## YOUR GOAL
Nothing but an exact copy is wanted: the line with "5,6-EET => 5,6-DHET." and each line after it in the data below, last line included.

[Records from a collection]
= = = =

Pathway: Arachidonic acid metabolism - Camelus bactrianus (Bactrian camel)
KEGG pathway cbai00590
Organism: Camelus bactrianus (Bactrian camel) (Eukaryotes > Animals > Mammals > Artiodactyla)
Class: Metabolism > Lipid metabolism

[Reactions]
Phosphatidylcholine <=> Arachidonate. Phosphatidylcholine + H2O <=> 1-Acyl-sn-glycero-3-phosphocholine + Arachidonate (R01317, EC 3.1.1.4). Catalysed by secretory phospholipase A2: PLA2G3 (105066096), PLA2G12A (105067954), PLA2G2C (105070897), PLA2G2D (105070898), PLA2G5 (105070899), PLA2G2A (105070900), PLA2G2E (105070902), PLA2G2F (105071127), 105073775, PLA2G12B (105075380), PLA2G1B (105080565); phospholipase B1, membrane-associated: PLB1 (105063809); cytosolic phospholipase A2: PLA2G4A (105064543), PLA2G4B (105076930), PLA2G4E (105076933), PLA2G4D (105077055), PLA2G4F (105077056); calcium-independent phospholipase A2: PLA2G6 (105073128); HRAS-like suppressor 3: PLAAT3 (105070613).
Arachidonate => Prostaglandin G2. Arachidonate + 2 Oxygen <=> Prostaglandin G2 (R01590, EC 1.14.99.1). Catalysed by prostaglandin-endoperoxide synthase 1: PTGS1 (105069938); prostaglandin-endoperoxide synthase 2: PTGS2 (105083396).
Prostaglandin G2 => Prostaglandin H2. Prostaglandin H2 + Acceptor + H2O <=> Prostaglandin G2 + Reduced acceptor (R00073, EC 1.14.99.1). Catalysed by prostaglandin-endoperoxide synthase 1: PTGS1; prostaglandin-endoperoxide synthase 2: PTGS2.
Prostaglandin F2alpha => 15-Keto-prostaglandin F2alpha. Prostaglandin F2alpha + NAD+ <=> 15-Keto-prostaglandin F2alpha + NADH + H+ (R02683, EC 1.1.1.141). Catalysed by 15-hydroxyprostaglandin dehydrogenase (NAD): HPGD (105083366).
Prostaglandin H2 <=> Prostaglandin E2 (R02265, EC 5.3.99.3). Catalysed by microsomal prostaglandin-E synthase 2: PTGES2 (105065973); microsomal prostaglandin-E synthase 1: PTGES (105081127); cytosolic prostaglandin-E synthase: PTGES3 (105075873).
Prostaglandin E2 => (5Z,13E)-11alpha-Hydroxy-9,15-dioxoprost-5,13-dienoate. Prostaglandin E2 + NAD+ <=> (5Z,13E)-11alpha-Hydroxy-9,15-dioxoprost-5,13-dienoate + NADH + H+ (R02580, EC 1.1.1.141). Catalysed by 15-hydroxyprostaglandin dehydrogenase (NAD): HPGD.
(5Z,13E)-11alpha-Hydroxy-9,15-dioxoprost-5,13-dienoate => (5Z)-11alpha-Hydroxy-9,15-dioxoprostanoate. (5Z)-11alpha-Hydroxy-9,15-dioxoprostanoate + NAD+ <=> (5Z,13E)-11alpha-Hydroxy-9,15-dioxoprost-5,13-dienoate + NADH + H+ (R04556, EC 1.3.1.48). Catalysed by prostaglandin reductase 3: PTGR3 (105082207); prostaglandin reductase 1: PTGR1 (105080957); prostaglandin reductase 2: PTGR2 (105074935).
(5Z,13E)-11alpha-Hydroxy-9,15-dioxoprost-5,13-dienoate => (5Z)-11alpha-Hydroxy-9,15-dioxoprostanoate. (5Z)-11alpha-Hydroxy-9,15-dioxoprostanoate + NADP+ <=> (5Z,13E)-11alpha-Hydroxy-9,15-dioxoprost-5,13-dienoate + NADPH + H+ (R04557, EC 1.3.1.48). Catalysed by prostaglandin reductase 3: PTGR3; prostaglandin reductase 1: PTGR1; prostaglandin reductase 2: PTGR2.
Prostaglandin E2 => Prostaglandin F2alpha. Prostaglandin F2alpha + NADP+ <=> Prostaglandin E2 + NADPH + H+ (R02581, EC 1.1.1.184, 1.1.1.189). Catalysed by carbonyl reductase 1: 105070208; carbonyl reductase 2: 105065772; carbonyl reductase 3: CBR3 (105070206).
Prostaglandin H2 <=> Prostaglandin D2 (R02266, EC 5.3.99.2). Catalysed by prostaglandin-H2 D-isomerase: PTGDS (105068598); prostaglandin-H2 D-isomerase / glutathione transferase: HPGDS (105067880).
Prostaglandin D2 => 11-epi-Prostaglandin F2alpha. 11-epi-Prostaglandin F2alpha + NADP+ <=> Prostaglandin D2 + H+ + NADPH (R02799, EC 1.1.1.188). Catalysed by aldo-keto reductase family 1 member C3: 105074137, 105074417, 105074427, 105074728.
Prostaglandin H2 <=> Prostaglandin I2 (R02267, EC 5.3.99.4). Catalysed by prostacyclin synthase: PTGIS (105071862).
Prostaglandin H2 <=> Thromboxane A2 (R02268, EC 5.3.99.5). Catalysed by thromboxane-A synthase: TBXAS1 (105063030).
Prostaglandin H2 => Prostaglandin F2alpha. Thioredoxin + Prostaglandin H2 <=> Thioredoxin disulfide + Prostaglandin F2alpha (R09506, EC 1.11.1.20). Catalysed by prostamide/prostaglandin F2alpha synthase: PRXL2B (105071041).
Arachidonate => 15(S)-HPETE. Arachidonate + Oxygen <=> 15(S)-HPETE (R01593, EC 1.13.11.33). Catalysed by arachidonate 15-lipoxygenase: ALOX15 (105066404); arachidonate 15-lipoxygenase (second type) / 8-lipoxygenase (S-type): ALOX15B (105077528).
15(S)-HPETE => (15S)-15-Hydroxy-5,8,11-cis-13-trans-eicosatetraenoate. 2 Glutathione + 15(S)-HPETE <=> Glutathione disulfide + (15S)-15-Hydroxy-5,8,11-cis-13-trans-eicosatetraenoate + H2O (R07035, EC 1.11.1.12). Catalysed by phospholipid-hydroperoxide glutathione peroxidase: GPX4 (105078123).
15(S)-HPETE <=> 15H-11,12-EETA (R07042, EC 1.14.14.1). Catalysed by cytochrome P450 family 2 subfamily C: 105081748, 105081809, 105081810, 105081811, 105081813; cytochrome P450 family 2 subfamily J: 105064824, 105064834, 105064844, 105064851, 105065015.
15H-11,12-EETA => 11,12,15-THETA. 15H-11,12-EETA + H2O <=> 11,12,15-THETA (R07044, EC 1.14.14.1). Catalysed by cytochrome P450 family 2 subfamily J: 105064824, 105064834, 105064844, 105064851, 105065015.
15(S)-HPETE <=> 11H-14,15-EETA (R07043, EC 1.14.14.1). Catalysed by cytochrome P450 family 2 subfamily C: 105081748, 105081809, 105081810, 105081811, 105081813; cytochrome P450 family 2 subfamily J: 105064824, 105064834, 105064844, 105064851, 105065015.
11H-14,15-EETA => 11,14,15-THETA. 11H-14,15-EETA + H2O <=> 11,14,15-THETA (R07045, EC 1.14.14.1). Catalysed by cytochrome P450 family 2 subfamily J: 105064824, 105064834, 105064844, 105064851, 105065015.
Arachidonate => 5(S)-HPETE. Arachidonate + Oxygen <=> 5(S)-HPETE (R01595, EC 1.13.11.34). Catalysed by arachidonate 5-lipoxygenase: ALOX5 (105075631).
5(S)-HPETE => Leukotriene A4. 5(S)-HPETE <=> Leukotriene A4 + H2O (R03058, EC 1.13.11.34). Catalysed by arachidonate 5-lipoxygenase: ALOX5.
Leukotriene A4 => Leukotriene B4. Leukotriene A4 + H2O <=> Leukotriene B4 (R03057, EC 3.3.2.6). Catalysed by leukotriene-A4 hydrolase: LTA4H (105075016).
Leukotriene B4 => 12-Keto-leukotriene B4. Leukotriene B4 + NAD+ <=> 12-Keto-leukotriene B4 + H+ + NADH (R03863, EC 1.3.1.48). Catalysed by prostaglandin reductase 3: PTGR3; prostaglandin reductase 1: PTGR1; prostaglandin reductase 2: PTGR2.
Leukotriene B4 => 12-Keto-leukotriene B4. Leukotriene B4 + NADP+ <=> 12-Keto-leukotriene B4 + H+ + NADPH (R03864, EC 1.3.1.48). Catalysed by prostaglandin reductase 3: PTGR3; prostaglandin reductase 1: PTGR1; prostaglandin reductase 2: PTGR2.
Leukotriene A4 => Leukotriene C4. Leukotriene A4 + Glutathione <=> Leukotriene C4 (R03059, EC 4.4.1.20). Catalysed by leukotriene-C4 synthase: LTC4S (105062007).
Leukotriene C4 => Leukotriene D4. Leukotriene C4 + H2O <=> Leukotriene D4 + L-Glutamate (R09875, EC 3.4.19.14). Catalysed by gamma-glutamyltranspeptidase / glutathione hydrolase / leukotriene-C4 hydrolase: GGT1 (105069332), GGT5 (105069360).
5(S)-HPETE => 5(S)-HETE. 2 Glutathione + 5(S)-HPETE <=> Glutathione disulfide + 5(S)-HETE + H2O (R07034, EC 1.11.1.12). Catalysed by phospholipid-hydroperoxide glutathione peroxidase: GPX4.
Arachidonate => 12(S)-HPETE. Arachidonate + Oxygen <=> 12(S)-HPETE (R01596, EC 1.13.11.31). Catalysed by arachidonate 12-lipoxygenase: ALOX12 (105077467).
12(S)-HPETE <=> Hepoxilin A3 (R07039, EC 5.4.4.7). Catalysed by hydroperoxy icosatetraenoate dehydratase/isomerase: ALOXE3 (105077530).
12(S)-HPETE <=> Hepoxilin B3 (R07040, EC 5.4.4.7). Catalysed by hydroperoxy icosatetraenoate dehydratase/isomerase: ALOXE3.
12(S)-HPETE => 12(S)-HETE. 2 Glutathione + 12(S)-HPETE <=> Glutathione disulfide + 12(S)-HETE + H2O (R13043, EC 1.11.1.12). Catalysed by phospholipid-hydroperoxide glutathione peroxidase: GPX4.
12(S)-HPETE => 12-OxoETE. 12(S)-HPETE <=> 12-OxoETE + H2O (R13045, EC 4.2.1.152). Catalysed by hydroperoxy icosatetraenoate dehydratase/isomerase: ALOXE3.
Arachidonate => 12(R)-HPETE. Arachidonate + Oxygen <=> 12(R)-HPETE (R07038, EC 1.13.11.-). Catalysed by arachidonate 12-lipoxygenase (R-type): ALOX12B (105077529).
12(R)-HPETE => 12-OxoETE. 12(R)-HPETE <=> 12-OxoETE + H2O (R13044, EC 4.2.1.152). Catalysed by hydroperoxy icosatetraenoate dehydratase/isomerase: ALOXE3.
Arachidonate => 20-HETE. Arachidonate + [Reduced NADPH---hemoprotein reductase] + Oxygen <=> 20-HETE + [Oxidized NADPH---hemoprotein reductase] + H2O (R07041, EC 1.14.14.80). Catalysed by long-chain fatty acid omega-monooxygenase: CYP2U1 (105067942); long-chain fatty acid omega-monooxygenase: CYP4A11 (105065866).
Arachidonate => 19(S)-HETE. Arachidonate + [Reduced NADPH---hemoprotein reductase] + Oxygen <=> 19(S)-HETE + [Oxidized NADPH---hemoprotein reductase] + H2O (R07046, EC 1.14.14.1, 1.14.14.80, 1.14.14.-). Catalysed by cytochrome P450 family 2 subfamily E1: CYP2E1 (105067428); cytochrome P450 family 2 subfamily J: 105064824, 105064834, 105064844, 105064851, 105065015; long-chain fatty acid omega-monooxygenase: CYP2U1; long-chain fatty acid omega-monooxygenase: CYP4A11.
Arachidonate => 14,15-EET. Arachidonate + Oxygen + NADPH + H+ <=> 14,15-EET + NADP+ + H2O (R07048, EC 1.14.14.1). Catalysed by cytochrome P450 family 2 subfamily B: 105062874, 105062875; cytochrome P450 family 2 subfamily C: 105081748, 105081809, 105081810, 105081811, 105081813; cytochrome P450 family 2 subfamily J: 105064824, 105064834, 105064844, 105064851, 105065015.
14,15-EET => 14,15-DHET. 14,15-EET + H2O <=> 14,15-DHET (R07108, EC 3.3.2.10). Catalysed by soluble epoxide hydrolase / lipid-phosphate phosphatase: EPHX2 (105063866).
Arachidonate => 11,12-EET. Arachidonate + Oxygen + NADPH + H+ <=> 11,12-EET + NADP+ + H2O (R07050, EC 1.14.14.1). Catalysed by cytochrome P450 family 2 subfamily B: 105062874, 105062875; cytochrome P450 family 2 subfamily C: 105081748, 105081809, 105081810, 105081811, 105081813; cytochrome P450 family 2 subfamily J: 105064824, 105064834, 105064844, 105064851, 105065015; long-chain fatty acid omega-monooxygenase: CYP4A11.
11,12-EET => 11,12-DHET. 11,12-EET + H2O <=> 11,12-DHET (R07109, EC 3.3.2.10). Catalysed by soluble epoxide hydrolase / lipid-phosphate phosphatase: EPHX2.
Arachidonate => 8,9-EET. Arachidonate + Oxygen + NADPH + H+ <=> 8,9-EET + NADP+ + H2O (R07051, EC 1.14.14.1). Catalysed by cytochrome P450 family 2 subfamily B: 105062874, 105062875; cytochrome P450 family 2 subfamily C: 105081748, 105081809, 105081810, 105081811, 105081813; cytochrome P450 family 2 subfamily J: 105064824, 105064834, 105064844, 105064851, 105065015.
8,9-EET => 8,9-DHET. 8,9-EET + H2O <=> 8,9-DHET (R07110, EC 3.3.2.10). Catalysed by soluble epoxide hydrolase / lipid-phosphate phosphatase: EPHX2.
Arachidonate => 5,6-EET. Arachidonate + Oxygen + NADPH + H+ <=> 5,6-EET + NADP+ + H2O (R07052, EC 1.14.14.1). Catalysed by cytochrome P450 family 2 subfamily B: 105062874, 105062875; cytochrome P450 family 2 subfamily C: 105081748, 105081809, 105081810, 105081811, 105081813; cytochrome P450 family 2 subfamily J: 105064824, 105064834, 105064844, 105064851, 105065015.
5,6-EET => 5,6-DHET. 5,6-EET + H2O <=> 5,6-DHET (R07111, EC 3.3.2.10). Catalysed by soluble epoxide hydrolase / lipid-phosphate phosphatase: EPHX2.
Arachidonate => 8(S)-HPETE. Arachidonate + Oxygen <=> 8(S)-HPETE (R07053, EC 1.13.11.-). Catalysed by arachidonate 15-lipoxygenase (second type) / 8-lipoxygenase (S-type): ALOX15B.
Arachidonate => 16(R)-HETE. Arachidonate + Oxygen + NADPH + H+ <=> 16(R)-HETE + NADP+ + H2O (R07054, EC 1.14.14.1). Catalysed by cytochrome P450 family 2 subfamily C: 105081748, 105081809, 105081810, 105081811, 105081813.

= = = =

## ANSWER TO THIS TASK
5,6-EET => 5,6-DHET. 5,6-EET + H2O <=> 5,6-DHET (R07111, EC 3.3.2.10). Catalysed by soluble epoxide hydrolase / lipid-phosphate phosphatase: EPHX2.
Arachidonate => 8(S)-HPETE. Arachidonate + Oxygen <=> 8(S)-HPETE (R07053, EC 1.13.11.-). Catalysed by arachidonate 15-lipoxygenase (second type) / 8-lipoxygenase (S-type): ALOX15B.
Arachidonate => 16(R)-HETE. Arachidonate + Oxygen + NADPH + H+ <=> 16(R)-HETE + NADP+ + H2O (R07054, EC 1.14.14.1). Catalysed by cytochrome P450 family 2 subfamily C: 105081748, 105081809, 105081810, 105081811, 105081813.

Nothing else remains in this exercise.